Serangan itu diduga dilakukan oleh militan Front Demokrasi Nasional Bodoland. Serangan Kelompok militan ISIS telah membunuh ribuan orang menggunakan banyak serangan bom saat berupaya menguasai seluruh wilayah Suriah dan Irak. Bahkan kelompok ekstremis ini telah melebarkan sayapnya dengan mencoba menguasai banyak wilayah seperti Mesir, Libya, Nigeria, dan Somalia
Indonesia merupakan salah satu Negara yang tidak luput dari aksi Terorisme. Pemerintah telah melaksanakan berbagai upaya penanggulangan Terorisme dengan beberapa pendekatan. Pendekatan keras dan lunak adalah dua alternatif dalam mengkounter perkembangan paham Radikal-Terorisme. Badan Nasional Penanggulangan Terorisme (BNPT) sebagai representasi Negara dalam melakukan pencegahan dan deradikalisasi mengupayakan pendekatan persuasif dengan melibatkan masyarakat dan penyadaran Mantan Napi Teroris, Keluarga dan Jaringannya.
Penguatan nilai budaya, pendidikan literasai media dan penggalangan organisasi kemasyarakatan merupakan bagian dari upaya untuk menghambat perkembangan paham Radikal-Terorisme. Mengingat akan bahaya laten kejahatan terorisme. Nilai budaya Indonesia yang menjunjung tinggi nilai kemanusian menjadi salah satu alternatif untuk menghambat aksi kekerasan.
Misalnya, budaya Bugis dalam masyarkat Sulawesi Selatan. Nilai budaya dijadikan Adat dan menjadi norma dalam berinteraksi sesama Masyarakat. Falsafah Sipa 3 dalam budaya Bugis merupakan salah satu norma yang dijunjung tinggi oleh Suku Bugis. Falsafah Sipa 3 terdiri dari Sipakatau, Sipakalebbi dan Sipakainge.

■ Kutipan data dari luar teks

Set: viability
Species: Homo sapiens
Database: Harmonizome dataset Phosphosite Textmining Biological Term Annotations
Set type: biological term
Association: protein-biological term associations by occurrence of biological term in abstracts of publications describing phosphosite on protein
Measurement: association by text-mining

Genes (116):
- ACACA (acetyl-CoA carboxylase alpha)
- ACLY (ATP citrate lyase)
- AKT1 (AKT serine/threonine kinase 1)
- AKT2 (AKT serine/threonine kinase 2)
- APAF1 (apoptotic peptidase activating factor 1)
- APC (APC regulator of Wnt signaling pathway)
- ATR (ATR checkpoint kinase)
- BAD (BCL2 associated agonist of cell death)
- BCL2L1 (BCL2 like 1)
- BIRC5 (baculoviral IAP repeat containing 5)
- CDC25A (cell division cycle 25A)
- CDK1 (cyclin dependent kinase 1)
- CDK5 (cyclin dependent kinase 5)
- CDKN1A (cyclin dependent kinase inhibitor 1A)
- CDKN1B (cyclin dependent kinase inhibitor 1B)
- CDKN1C (cyclin dependent kinase inhibitor 1C)
- CEBPB (CCAAT enhancer binding protein beta)
- CHD4 (chromodomain helicase DNA binding protein 4)
- CHEK1 (checkpoint kinase 1)
- CHEK2 (checkpoint kinase 2)
- CLDN7 (claudin 7)
- CREB1 (cAMP responsive element binding protein 1)
- CRTC2 (CREB regulated transcription coactivator 2)
- CSF2RB (colony stimulating factor 2 receptor subunit beta)
- CSNK1A1 (casein kinase 1 alpha 1)
- CSNK2A1 (casein kinase 2 alpha 1)
- CSNK2B (casein kinase 2 beta)
- DAPK1 (death associated protein kinase 1)
- DNM1L (dynamin 1L)
- EGFR (epidermal growth factor receptor)
- EIF2S2 (eukaryotic translation initiation factor 2 subunit beta)
- EIF4EBP1 (eukaryotic translation initiation factor 4E binding protein 1)
- FLT3 (fms related receptor tyrosine kinase 3)
- FOXO1 (forkhead box O1)
- GJA1 (gap junction protein alpha 1)
- GJC1 (gap junction protein gamma 1)
- GRIN2A (glutamate ionotropic receptor NMDA type subunit 2A)
- GSK3A (glycogen synthase kinase 3 alpha)
- GSK3B (glycogen synthase kinase 3 beta)
- GUK1 (guanylate kinase 1)
- H2AX (H2A.X variant histone)
- H3-3A (H3.3 histone A)
- H3C1 (H3 clustered histone 1)
- HDAC6 (histone deacetylase 6)
- HSP90AA1 (heat shock protein 90 alpha family class A member 1)
- HSPA1A (heat shock protein family A (Hsp70) member 1A)
- IER3 (immediate early response 3)
- IFNAR1 (interferon alpha and beta receptor subunit 1)
- JAK2 (Janus kinase 2)
- KCNB1 (potassium voltage-gated channel subfamily B member 1)
- KIF11 (kinesin family member 11)
- KIF2C (kinesin family member 2C)
- LEPR (leptin receptor)
- MAP2K1 (mitogen-activated protein kinase kinase 1)
- MAP2K2 (mitogen-activated protein kinase kinase 2)
- MAP3K5 (mitogen-activated protein kinase kinase kinase 5)
- MAPK1 (mitogen-activated protein kinase 1)
- MAPK14 (mitogen-activated protein kinase 14)
- MAPK3 (mitogen-activated protein kinase 3)
- MAPK8 (mitogen-activated protein kinase 8)
- MAPT (microtubule associated protein tau)
- MCM2 (minichromosome maintenance complex component 2)
- MDM2 (MDM2 proto-oncogene)
- MDM4 (MDM4 regulator of p53)
- MET (MET proto-oncogene, receptor tyrosine kinase)
- MTOR (mechanistic target of rapamycin kinase)
- NDUFV2 (NADH:ubiquinone oxidoreductase core subunit V2)
- NKX3-2 (NK3 homeobox 2)
- NTRK1 (neurotrophic receptor tyrosine kinase 1)
- OCLN (occludin)
- PA2G4 (proliferation-associated 2G4)
- PAK1 (p21 (RAC1) activated kinase 1)
- PARP10 (poly(ADP-ribose) polymerase family member 10)
- PHB2 (prohibitin 2)
- PIK3R1 (phosphoinositide-3-kinase regulatory subunit 1)
- POLR2A (RNA polymerase II subunit A)
- PPP2CA (protein phosphatase 2 catalytic subunit alpha)
- PRKAA1 (protein kinase AMP-activated catalytic subunit alpha 1)
- PRKCZ (protein kinase C zeta)
- PSEN1 (presenilin 1)
- PTEN (phosphatase and tensin homolog)
- PTK2 (protein tyrosine kinase 2)
- PXN (paxillin)
- RAD9A (RAD9 checkpoint clamp component A)
- RAF1 (Raf-1 proto-oncogene, serine/threonine kinase)
- RB1 (RB transcriptional corepressor 1)
- RCC1 (regulator of chromosome condensation 1)
- RELA (RELA proto-oncogene, NF-kB subunit)
- RPA2 (replication protein A2)
- RPS6 (ribosomal protein S6)
- RPS6KA1 (ribosomal protein S6 kinase A1)
- RPS6KB1 (ribosomal protein S6 kinase B1)
- SDHA (succinate dehydrogenase complex flavoprotein subunit A)
- SF3B1 (splicing factor 3b subunit 1)
- SFN (stratifin)
- SHC1 (SHC adaptor protein 1)
- SMARCAL1 (SNF2 related chromatin remodeling annealing helicase 1)
- SMC1A (structural maintenance of chromosomes 1A)
- SNAI1 (snail family transcriptional repressor 1)
- SNCA (synuclein alpha)
- SRC (SRC proto-oncogene, non-receptor tyrosine kinase)
- SSB (small RNA binding exonuclease protection factor La)
- STAT1 (signal transducer and activator of transcription 1)
- STAT3 (signal transducer and activator of transcription 3)
- STAT5B (signal transducer and activator of transcription 5B)
- STMN1 (stathmin 1)
- SUDS3 (SIN3A corepressor complex component SDS3)
- TP53 (tumor protein p53)
- TSC2 (TSC complex subunit 2)
- TTK (TTK protein kinase)
- TXN (thioredoxin)
- VASP (vasodilator stimulated phosphoprotein)
- VRK1 (VRK serine/threonine kinase 1)
- XBP1 (X-box binding protein 1)
- YWHAB (tyrosine 3-monooxygenase/tryptophan 5-monooxygenase activation protein beta)
- YWHAZ (tyrosine 3-monooxygenase/tryptophan 5-monooxygenase activation protein zeta)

Sipakatau adalah konsep yang memandang setiap manusia sebagai manusia. Manusia hendaklah saling memperlakukan sebagai manusia seutuhnya, sehingga tidaklah pantas memperlakukan orang lain di luar perlakuan yang pantas bagi manusia. Konsep tersebut sangat mengedepankan sikap penghargaan terhadap manusia. Nilai ini mengajarkan memperlakukan manusia lain sama dengan memperlakukan diri sendiri.

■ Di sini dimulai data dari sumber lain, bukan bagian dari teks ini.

Meningocele
Homo sapiens, DisGeNET, all sources

UMLS: C0025299
Class: Disease or Syndrome

Score below 0.1, mostly text-mined (11):
- ASIP (agouti signaling protein)
- ASPA (aspartoacylase)
- C3 (complement C3)
- CSF2 (colony stimulating factor 2)
- MNX1 (motor neuron and pancreas homeobox 1)
- LAMC2 (laminin subunit gamma 2)
- NOTCH3 (notch receptor 3)
- ATG5 (autophagy related 5)
- A1CF (APOBEC1 complementation factor)
- ROPN1L (rhophilin associated tail protein 1 like)
- ASPM (assembly factor for spindle microtubules)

Sipakalebbi adalah konsep yang memandang manusia sebagai mahluk yang senang dipuji dan diperlakukan dengan baik dan selayaknya. Nilai ini menginginkan agar manusia memandang manusia lain dengan segala kelebihannya, saling memuji akan menciptakan suasana yang menyenangkan dan menggairahkan, hingga siapapun yang berada dalam kondisi tersebut akan senang dan merasa tentram.
Sipakainge adalah sikap saling mengingatkan antar sesama manusia. Setiap manusia memiliki kelebihan dan kekurangan. Adakalanya manusia terpeleset, kondisi inilah manusia harus saling mengingatkan, sehingga siapapun akan selalu diingatkan untuk berjalan di jalan yang lurus.

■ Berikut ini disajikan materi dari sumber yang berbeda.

# abscission (GO:0009838)

Organism: Homo sapiens
Source: miEAA, GO Annotations indirect mature

microRNAs (118):
- hsa-let-7a-5p
- hsa-let-7b-5p
- hsa-let-7e-5p
- hsa-let-7i-5p
- hsa-miR-1-3p
- hsa-miR-103a-3p
- hsa-miR-103b
- hsa-miR-107
- hsa-miR-1183
- hsa-miR-122-5p
- hsa-miR-1224-3p
- hsa-miR-1236-5p
- hsa-miR-124-3p
- hsa-miR-1257
- hsa-miR-125b-5p
- hsa-miR-1260a
- hsa-miR-1260b
- hsa-miR-1278
- hsa-miR-1290
- hsa-miR-130a-3p
- hsa-miR-130b-3p
- hsa-miR-1468-3p
- hsa-miR-148a-3p
- hsa-miR-155-5p
- hsa-miR-15a-5p
- hsa-miR-15b-5p
- hsa-miR-16-5p
- hsa-miR-181a-2-3p
- hsa-miR-192-3p
- hsa-miR-195-5p
- hsa-miR-197-3p
- hsa-miR-19a-3p
- hsa-miR-19b-3p
- hsa-miR-218-5p
- hsa-miR-2278
- hsa-miR-24-3p
- hsa-miR-2909
- hsa-miR-301a-3p
- hsa-miR-301b-3p
- hsa-miR-30c-2-3p
- hsa-miR-3117-3p
- hsa-miR-3167
- hsa-miR-3189-5p
- hsa-miR-32-3p
- hsa-miR-324-3p
- hsa-miR-3659
- hsa-miR-3666
- hsa-miR-424-5p
- hsa-miR-4276
- hsa-miR-4278
- hsa-miR-4295
- hsa-miR-4305
- hsa-miR-4310
- hsa-miR-4473
- hsa-miR-4476
- hsa-miR-4510
- hsa-miR-4519
- hsa-miR-4524b-3p
- hsa-miR-454-3p
- hsa-miR-455-3p
- hsa-miR-4662a-5p
- hsa-miR-4663
- hsa-miR-4668-3p
- hsa-miR-4668-5p
- hsa-miR-4671-3p
- hsa-miR-4697-3p
- hsa-miR-4712-3p
- hsa-miR-4714-3p
- hsa-miR-4758-3p
- hsa-miR-4765
- hsa-miR-4768-3p
- hsa-miR-4775
- hsa-miR-4790-3p
- hsa-miR-497-5p
- hsa-miR-5190
- hsa-miR-532-3p
- hsa-miR-541-3p
- hsa-miR-548aj-5p
- hsa-miR-548aw
- hsa-miR-548f-5p
- hsa-miR-548g-5p
- hsa-miR-548x-5p
- hsa-miR-5699-5p
- hsa-miR-5702
- hsa-miR-583
- hsa-miR-6077
- hsa-miR-6081
- hsa-miR-6127
- hsa-miR-6129
- hsa-miR-6130
- hsa-miR-6133
- hsa-miR-615-3p
- hsa-miR-6165
- hsa-miR-6499-3p
- hsa-miR-6507-3p
- hsa-miR-6509-3p
- hsa-miR-654-5p
- hsa-miR-665
- hsa-miR-6733-3p
- hsa-miR-6769a-5p
- hsa-miR-6769b-5p
- hsa-miR-6783-5p
- hsa-miR-6789-5p
- hsa-miR-6824-5p
- hsa-miR-6838-5p
- hsa-miR-6873-5p
- hsa-miR-6876-5p
- hsa-miR-7-5p
- hsa-miR-7157-5p
- hsa-miR-7160-5p
- hsa-miR-766-5p
- hsa-miR-8065
- hsa-miR-8077
- hsa-miR-873-5p
- hsa-miR-876-5p
- hsa-miR-92a-2-5p
- hsa-miR-92a-3p
- hsa-miR-937-5p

Aksi kekerasan yang menimbulkan ribuan korban jiwa oleh kelompok radikal-terorisme menjadi alasan bagi budaya Bugis untuk tidak memberi ruang bagi paham tersebut. Pemahaman yang dianutnya sangat bertentangan dengan Adat Suku Bugis termasuk nilai falsafah Sipa 3.
Akatualisasi falsafah sipa3 di tengah Masyarakat akan menciptakan kedamaian antar manusia. Sipa 3 akan melahirkan sikap toleransi, saling menghargai dan menghormati sesama Manusia, Sehingga ruang untuk kelompok radikal-terorisme akan sulit berkembang. Ketiga nilai diatas sekaligus menegaskan bahwa paham Radikal-Terorisme sesungguhnya tidak bisa diterima oleh bangsa Indonesia, khususnya bagi Masyarakat Sulawesi Selatan.
Mundukung paham radikal-terorisme merupakan sebuah pelanggaran adat yang akan dijatuhi sangksi sosial. Sangksi tersebut merupakan rasa malu bagi diri sendiri, orang tua, kerabat dan lingkungan terhadap masyarakat luas. Penolakan terhadap paham radikal-terorisme merupakan bagian dari aktualisasi nilai budaya Bugis untuk mendatangkan kemaslahatan bagi masyarakat, bangsa dan negara.